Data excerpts
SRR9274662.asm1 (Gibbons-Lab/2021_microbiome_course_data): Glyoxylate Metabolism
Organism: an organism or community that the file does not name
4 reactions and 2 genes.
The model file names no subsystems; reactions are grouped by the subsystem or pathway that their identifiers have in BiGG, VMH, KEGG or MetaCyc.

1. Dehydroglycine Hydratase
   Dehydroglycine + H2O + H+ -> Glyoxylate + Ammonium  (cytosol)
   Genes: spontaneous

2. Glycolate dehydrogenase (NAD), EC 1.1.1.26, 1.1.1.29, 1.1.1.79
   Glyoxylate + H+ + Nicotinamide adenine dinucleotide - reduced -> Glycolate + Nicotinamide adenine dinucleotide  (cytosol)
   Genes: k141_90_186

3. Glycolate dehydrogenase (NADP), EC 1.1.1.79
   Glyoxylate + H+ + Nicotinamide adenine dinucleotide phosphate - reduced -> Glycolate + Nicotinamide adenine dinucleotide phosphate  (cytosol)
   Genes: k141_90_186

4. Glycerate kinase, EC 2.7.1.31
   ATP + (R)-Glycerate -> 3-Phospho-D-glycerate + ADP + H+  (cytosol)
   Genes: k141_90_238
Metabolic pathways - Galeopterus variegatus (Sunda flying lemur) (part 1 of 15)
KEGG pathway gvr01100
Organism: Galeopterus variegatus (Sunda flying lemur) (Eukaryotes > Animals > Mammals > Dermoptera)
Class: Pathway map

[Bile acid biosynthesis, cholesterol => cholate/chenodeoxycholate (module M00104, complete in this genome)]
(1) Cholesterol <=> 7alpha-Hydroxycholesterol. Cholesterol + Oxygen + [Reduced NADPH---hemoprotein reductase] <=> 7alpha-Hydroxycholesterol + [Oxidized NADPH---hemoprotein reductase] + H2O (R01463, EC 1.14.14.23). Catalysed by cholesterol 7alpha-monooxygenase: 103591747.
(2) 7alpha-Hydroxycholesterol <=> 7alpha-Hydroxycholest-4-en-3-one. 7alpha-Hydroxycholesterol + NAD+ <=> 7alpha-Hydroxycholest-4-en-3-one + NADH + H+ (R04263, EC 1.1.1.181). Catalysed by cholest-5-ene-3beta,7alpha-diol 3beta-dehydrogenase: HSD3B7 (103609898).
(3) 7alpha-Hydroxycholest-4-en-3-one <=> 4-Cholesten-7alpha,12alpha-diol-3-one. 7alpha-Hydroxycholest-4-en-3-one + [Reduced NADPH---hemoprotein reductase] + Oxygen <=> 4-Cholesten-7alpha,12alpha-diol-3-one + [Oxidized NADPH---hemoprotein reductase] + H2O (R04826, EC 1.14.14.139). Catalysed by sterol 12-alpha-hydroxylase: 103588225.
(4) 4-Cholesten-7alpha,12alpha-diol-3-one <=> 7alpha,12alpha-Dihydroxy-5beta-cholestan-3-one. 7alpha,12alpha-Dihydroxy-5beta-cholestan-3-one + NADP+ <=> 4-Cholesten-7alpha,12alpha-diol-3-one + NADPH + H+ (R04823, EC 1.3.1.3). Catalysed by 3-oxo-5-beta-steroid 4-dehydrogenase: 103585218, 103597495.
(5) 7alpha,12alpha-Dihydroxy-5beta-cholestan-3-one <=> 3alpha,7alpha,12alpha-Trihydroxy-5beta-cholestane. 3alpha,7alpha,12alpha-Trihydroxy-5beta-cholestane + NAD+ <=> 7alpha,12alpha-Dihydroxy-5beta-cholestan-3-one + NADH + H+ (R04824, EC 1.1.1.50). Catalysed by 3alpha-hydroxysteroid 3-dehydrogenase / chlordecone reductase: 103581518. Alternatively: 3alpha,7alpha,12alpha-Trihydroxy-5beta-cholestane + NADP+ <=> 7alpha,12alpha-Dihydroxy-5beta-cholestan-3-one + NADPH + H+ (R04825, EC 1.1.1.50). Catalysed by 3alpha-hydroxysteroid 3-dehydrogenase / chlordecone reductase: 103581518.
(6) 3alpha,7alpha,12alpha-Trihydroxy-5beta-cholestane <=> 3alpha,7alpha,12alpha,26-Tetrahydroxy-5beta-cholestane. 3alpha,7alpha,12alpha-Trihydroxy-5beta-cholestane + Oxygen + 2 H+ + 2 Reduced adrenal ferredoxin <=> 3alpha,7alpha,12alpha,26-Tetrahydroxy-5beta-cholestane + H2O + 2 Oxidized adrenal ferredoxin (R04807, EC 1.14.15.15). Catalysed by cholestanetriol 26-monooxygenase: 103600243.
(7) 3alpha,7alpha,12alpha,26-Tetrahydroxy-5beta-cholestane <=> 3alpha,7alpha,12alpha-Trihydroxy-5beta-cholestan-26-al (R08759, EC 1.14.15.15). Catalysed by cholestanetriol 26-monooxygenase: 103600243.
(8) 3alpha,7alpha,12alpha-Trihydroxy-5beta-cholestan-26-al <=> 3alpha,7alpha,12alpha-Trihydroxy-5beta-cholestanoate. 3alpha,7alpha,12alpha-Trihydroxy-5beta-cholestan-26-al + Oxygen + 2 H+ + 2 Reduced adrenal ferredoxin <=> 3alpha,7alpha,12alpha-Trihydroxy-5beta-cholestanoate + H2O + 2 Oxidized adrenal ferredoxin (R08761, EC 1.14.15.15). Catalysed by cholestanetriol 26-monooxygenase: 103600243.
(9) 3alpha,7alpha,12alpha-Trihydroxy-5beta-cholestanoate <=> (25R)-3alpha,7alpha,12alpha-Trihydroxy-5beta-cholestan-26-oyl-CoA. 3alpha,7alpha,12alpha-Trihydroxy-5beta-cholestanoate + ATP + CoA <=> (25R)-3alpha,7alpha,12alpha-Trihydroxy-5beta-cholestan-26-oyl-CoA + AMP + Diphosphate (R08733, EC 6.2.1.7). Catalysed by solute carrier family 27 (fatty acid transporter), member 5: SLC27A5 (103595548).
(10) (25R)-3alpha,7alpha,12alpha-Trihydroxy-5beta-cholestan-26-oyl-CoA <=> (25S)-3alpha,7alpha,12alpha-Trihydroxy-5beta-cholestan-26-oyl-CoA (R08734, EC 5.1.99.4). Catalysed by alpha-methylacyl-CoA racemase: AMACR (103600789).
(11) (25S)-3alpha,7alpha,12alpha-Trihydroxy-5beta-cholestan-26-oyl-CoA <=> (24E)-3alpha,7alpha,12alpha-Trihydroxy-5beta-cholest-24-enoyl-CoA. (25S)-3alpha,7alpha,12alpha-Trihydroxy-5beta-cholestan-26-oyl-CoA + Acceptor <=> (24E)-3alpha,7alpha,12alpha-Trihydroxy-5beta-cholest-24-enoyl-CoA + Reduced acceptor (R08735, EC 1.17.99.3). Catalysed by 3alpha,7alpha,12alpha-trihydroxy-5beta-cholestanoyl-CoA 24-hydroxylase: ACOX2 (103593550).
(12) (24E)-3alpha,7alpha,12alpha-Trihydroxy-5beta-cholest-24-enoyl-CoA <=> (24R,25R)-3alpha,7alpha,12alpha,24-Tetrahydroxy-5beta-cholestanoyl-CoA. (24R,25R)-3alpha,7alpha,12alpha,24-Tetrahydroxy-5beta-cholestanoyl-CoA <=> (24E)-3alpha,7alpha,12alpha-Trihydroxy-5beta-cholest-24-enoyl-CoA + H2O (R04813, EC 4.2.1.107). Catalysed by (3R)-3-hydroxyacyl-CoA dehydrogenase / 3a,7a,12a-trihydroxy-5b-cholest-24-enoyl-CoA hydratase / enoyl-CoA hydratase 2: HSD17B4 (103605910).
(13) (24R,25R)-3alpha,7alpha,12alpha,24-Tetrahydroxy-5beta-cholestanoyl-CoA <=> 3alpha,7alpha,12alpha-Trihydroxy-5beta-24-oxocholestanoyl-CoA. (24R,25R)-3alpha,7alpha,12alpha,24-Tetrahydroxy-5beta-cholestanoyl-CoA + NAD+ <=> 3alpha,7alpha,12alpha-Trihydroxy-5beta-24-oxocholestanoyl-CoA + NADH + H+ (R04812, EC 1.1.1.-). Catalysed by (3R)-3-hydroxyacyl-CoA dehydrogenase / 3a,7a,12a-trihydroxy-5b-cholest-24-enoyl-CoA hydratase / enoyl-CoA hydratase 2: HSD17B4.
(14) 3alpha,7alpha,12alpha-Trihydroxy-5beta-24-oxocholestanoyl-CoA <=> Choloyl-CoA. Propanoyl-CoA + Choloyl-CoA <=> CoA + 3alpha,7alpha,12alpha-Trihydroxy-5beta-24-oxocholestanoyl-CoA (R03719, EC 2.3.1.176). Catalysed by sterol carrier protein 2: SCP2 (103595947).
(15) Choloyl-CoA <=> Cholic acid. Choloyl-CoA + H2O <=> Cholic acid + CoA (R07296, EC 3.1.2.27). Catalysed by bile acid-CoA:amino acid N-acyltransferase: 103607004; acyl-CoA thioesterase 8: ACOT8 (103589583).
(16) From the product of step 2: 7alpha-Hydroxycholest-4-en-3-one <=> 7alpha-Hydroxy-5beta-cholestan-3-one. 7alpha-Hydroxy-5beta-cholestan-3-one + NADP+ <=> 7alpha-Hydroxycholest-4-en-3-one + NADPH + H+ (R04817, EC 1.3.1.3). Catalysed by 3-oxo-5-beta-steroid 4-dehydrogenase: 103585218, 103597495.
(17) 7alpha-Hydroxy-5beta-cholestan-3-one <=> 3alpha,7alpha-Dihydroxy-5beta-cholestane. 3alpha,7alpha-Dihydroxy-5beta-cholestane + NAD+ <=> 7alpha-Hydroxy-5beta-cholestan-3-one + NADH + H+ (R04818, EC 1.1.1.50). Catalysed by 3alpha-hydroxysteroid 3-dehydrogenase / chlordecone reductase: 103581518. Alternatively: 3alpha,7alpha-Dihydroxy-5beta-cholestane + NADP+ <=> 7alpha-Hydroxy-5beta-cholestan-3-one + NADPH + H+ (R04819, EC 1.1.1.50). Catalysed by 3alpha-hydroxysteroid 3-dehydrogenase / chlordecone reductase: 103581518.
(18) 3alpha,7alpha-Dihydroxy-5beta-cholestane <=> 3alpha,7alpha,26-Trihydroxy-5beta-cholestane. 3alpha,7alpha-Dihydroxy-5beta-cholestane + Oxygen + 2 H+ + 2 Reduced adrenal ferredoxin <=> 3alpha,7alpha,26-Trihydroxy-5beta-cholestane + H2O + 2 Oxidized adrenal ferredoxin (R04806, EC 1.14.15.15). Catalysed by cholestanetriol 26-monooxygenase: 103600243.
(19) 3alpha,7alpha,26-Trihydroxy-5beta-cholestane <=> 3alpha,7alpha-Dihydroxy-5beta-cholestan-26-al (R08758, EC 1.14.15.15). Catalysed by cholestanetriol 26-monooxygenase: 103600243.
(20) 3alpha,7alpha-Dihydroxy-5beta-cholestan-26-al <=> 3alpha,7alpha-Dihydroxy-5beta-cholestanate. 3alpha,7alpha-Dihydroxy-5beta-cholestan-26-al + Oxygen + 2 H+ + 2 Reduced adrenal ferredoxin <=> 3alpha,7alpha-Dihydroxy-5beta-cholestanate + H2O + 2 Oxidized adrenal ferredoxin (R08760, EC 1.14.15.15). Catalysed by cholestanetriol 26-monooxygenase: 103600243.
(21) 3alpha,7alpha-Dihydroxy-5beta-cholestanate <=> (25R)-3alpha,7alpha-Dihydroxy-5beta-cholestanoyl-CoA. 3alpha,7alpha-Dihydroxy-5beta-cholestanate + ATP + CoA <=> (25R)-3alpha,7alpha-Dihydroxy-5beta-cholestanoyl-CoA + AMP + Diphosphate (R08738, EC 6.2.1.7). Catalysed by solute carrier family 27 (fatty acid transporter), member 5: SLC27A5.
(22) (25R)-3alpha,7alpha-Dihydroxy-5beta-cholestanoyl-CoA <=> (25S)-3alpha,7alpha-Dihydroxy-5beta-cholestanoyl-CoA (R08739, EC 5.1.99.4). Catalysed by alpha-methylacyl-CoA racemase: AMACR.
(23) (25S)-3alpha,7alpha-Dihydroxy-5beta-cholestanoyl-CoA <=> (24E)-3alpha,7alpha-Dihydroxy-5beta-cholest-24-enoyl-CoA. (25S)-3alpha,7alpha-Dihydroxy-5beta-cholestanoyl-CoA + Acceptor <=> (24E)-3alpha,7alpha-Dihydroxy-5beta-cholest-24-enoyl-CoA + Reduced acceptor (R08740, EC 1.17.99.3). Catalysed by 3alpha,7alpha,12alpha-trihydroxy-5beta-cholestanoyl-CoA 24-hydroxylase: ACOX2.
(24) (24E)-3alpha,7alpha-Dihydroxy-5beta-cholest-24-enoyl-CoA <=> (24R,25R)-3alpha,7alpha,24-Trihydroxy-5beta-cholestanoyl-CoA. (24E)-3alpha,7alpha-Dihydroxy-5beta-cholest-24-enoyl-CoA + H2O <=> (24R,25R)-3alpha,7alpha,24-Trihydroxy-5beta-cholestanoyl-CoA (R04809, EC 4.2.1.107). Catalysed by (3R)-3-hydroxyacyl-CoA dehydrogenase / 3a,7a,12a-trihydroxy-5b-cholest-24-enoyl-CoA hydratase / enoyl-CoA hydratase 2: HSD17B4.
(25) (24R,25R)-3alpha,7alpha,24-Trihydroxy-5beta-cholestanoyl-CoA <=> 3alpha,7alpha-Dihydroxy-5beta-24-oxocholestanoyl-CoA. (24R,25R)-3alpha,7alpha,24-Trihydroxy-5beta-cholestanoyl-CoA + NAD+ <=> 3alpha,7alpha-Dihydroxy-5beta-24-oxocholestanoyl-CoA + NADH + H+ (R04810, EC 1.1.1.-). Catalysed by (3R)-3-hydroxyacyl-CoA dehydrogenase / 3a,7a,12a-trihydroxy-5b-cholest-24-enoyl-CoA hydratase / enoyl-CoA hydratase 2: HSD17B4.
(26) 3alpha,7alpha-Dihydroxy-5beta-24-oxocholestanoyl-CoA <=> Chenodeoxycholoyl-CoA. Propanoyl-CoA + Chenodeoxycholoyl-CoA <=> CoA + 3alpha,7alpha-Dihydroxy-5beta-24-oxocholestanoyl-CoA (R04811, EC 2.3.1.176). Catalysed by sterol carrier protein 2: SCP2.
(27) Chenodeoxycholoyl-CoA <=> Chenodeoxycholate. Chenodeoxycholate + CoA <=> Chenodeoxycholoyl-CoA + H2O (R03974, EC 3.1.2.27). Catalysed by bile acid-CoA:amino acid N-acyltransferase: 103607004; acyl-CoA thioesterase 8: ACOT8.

§ **About this exercise**
What is the number of lines in the data that include the word "cytosol"? State only that number.

§ **Written answer**
4